Other elements of Cherington’s session:

  • On whether the clubhouse culture has evolved to where Cherington wants to see it: “No, but I don’t know that it could have yet with the way we’ve been playing. It’s never going to look quite the way you want it to when our record is less than we want it to be. I think candidly the answer is no, but I expect that the better we play and the more we put ourselves in the best position to play, the more we’ll look like the clubhouse culture that we want it to be.”Still, Cherington said that the players remained accountable and that the team’s effort level was not at fault for the poor record.

    “I think every player in there knows where they stand. I think they know if they have something to express, they can express it, whether it’s to the manager or anyone else, they have a voice. I think they also recognize pretty clearly that they’re accountable,” he said. “Players have, to a man, said whether it’s in private to me or Bobby or ownership or publicly, they know this is on them more than anyone else.”

  • On the communication between Valentine and the coaching staff: “I think it’s improved. I think, candidly, there were some moments earlier in the season when it probably wasn’t working as well as it needed to. The sort of collective dynamic between coaches and Bobby wasn’t what we wanted it to be, which wasn’t entirely expected with change and the way it happened, but I do know there has been a real effort more recently — amongst the coaches themselves and Bobby — to put whatever miscommunication had occurred in the past behind them and move forward and do the job that they’re all here to do, which is to help the players get ready to play.”
  • On the idea that players are going around the manager (going up the back stairs) to voice their displeasure with him: “I’ve talked to players plenty this year. It’s no different than any other year. Occasionally it’s appropriate for ownership to talk to players. They have a lot at stake here. They should do that. No players are running up the back stairs. I’ve had conversations with players in the open light of the clubhouse.

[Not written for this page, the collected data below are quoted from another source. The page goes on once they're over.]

- DPH5: neurodevelopmental disorder with short stature, prominent forehead, and feeding difficulties (OMIM:620070, 3/5)
- SNRPN: Prader-Willi syndrome due to maternal uniparental disomy of chromosome 15 (ORPHA:98754, occasional); Prader-Willi syndrome due to paternal deletion of 15q11q13 type 2 (ORPHA:177904, occasional); Prader-Willi syndrome due to paternal deletion of 15q11q13 type 1 (ORPHA:177901, occasional); 1 more
- PIGV: hyperphosphatasia with impaired intellectual development syndrome 1 (OMIM:239300, 6/7); Hyperphosphatasia-intellectual disability syndrome (ORPHA:247262, frequent)
- TELO2: TELO2-related intellectual disability-neurodevelopmental disorder (ORPHA:488642, occasional)
- BRD4: Cornelia de Lange syndrome (ORPHA:199, very frequent)
- KMT2D (lysine methyltransferase 2D): choanal atresia-athelia-hypothyroidism-delayed puberty-short stature syndrome (OMIM:620186, 1/9)
- RLIM: intellectual disability, X-linked 61 (OMIM:300978)
- MAU2: Cornelia de Lange syndrome (ORPHA:199, very frequent); Cornelia de Lange syndrome 7 (OMIM:621570, 5/19)
- HNRNPK: Neurodevelopmental disorder-craniofacial dysmorphism-cardiac defect-skeletal anomalies syndrome due to a point mutation (ORPHA:453504, frequent); Au-Kline syndrome (OMIM:616580); Neurodevelopmental disorder-craniofacial dysmorphism-cardiac defect-skeletal anomalies syndrome due to 9q21.3 microdeletion (ORPHA:352665, frequent)
- NOVA2: neurodevelopmental disorder with or without autistic features and/or structural brain abnormalities (OMIM:618859, 1/6)
- DYRK1A: DYRK1A-related intellectual disability syndrome (OMIM:614104, 1/1)
- HACE1 (HECT domain and ankyrin repeat containing E3 ubiquitin protein ligase 1): Spastic paraplegia-severe developmental delay-epilepsy syndrome (ORPHA:464282, frequent)
- SNHG14: Prader-Willi syndrome (OMIM:176270, frequent)
- WDR37: neurooculocardiogenitourinary syndrome (OMIM:618652, 5/5)
- MSL2: Karayol-Borroto-Haghshenas neurodevelopmental syndrome (OMIM:620985, 1/25)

I’ve had conversations on the phone, just like any other year. The content of those conversations will remain private, but it’s been constructive. It’s been focused on what’s going on out here and trying to make this better.”

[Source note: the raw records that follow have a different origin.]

# RP5-886K2.3

Organism: Homo sapiens
Source: miEAA, NPInter precursor

microRNAs (3):
- hsa-mir-6807
- hsa-mir-150
- hsa-mir-421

  • The GM said that he is in frequent touch with the team’s owners to discuss the state of the team and efforts to improve. “I’ve talked to ownership a lot. I’ve talked to them everyday about the state of things because none of us are happy with our record or the performance of our team at this point, so the focus has entirely been on how to make it better — with this group of people, how to make it better.”
  • On whether the team requires a “shake-up”: “I suppose there are different ways to do that. Usually when that question is asked, it relates to a player move. At the deadline, we were in a little bit unfamiliar territory. Part of the conversation was you can sort of justify a middle-ground approach, based on where we are, but would there be the benefit of something more bold in the spirit of the shakeup. Ultimately we decided no, that we believed in this core of players and this was our best chance to play well, was to mostly keep this group together, given the opportunities we had,” said Cherington. “We’re not going to to do a shakeup move, a trade, and get worse, just to do a shakeup. Time will tell the rest of the season and moving forward if those decisions were the right ones. I don’t think necessarily that’s needed. The biggest shakeup would be to collectively perform better, and that starts with me.”
  • On his own outlook amidst the poor results from the major league team: “When things aren’t going well it’s not as fun as when things are going well. But I don’t feel any different than the day I took the job. I know what the task is, I know what we need to do, and I believe very strongly in the future in this organization. We’ve got a lot of good things in place here. We’ve got a good core of players. We’ve got a very strong farm system, and we’ve got a lot of good people. The performance on the field at the major league level is always going to be the focus, as it should be, and that needs to improve.”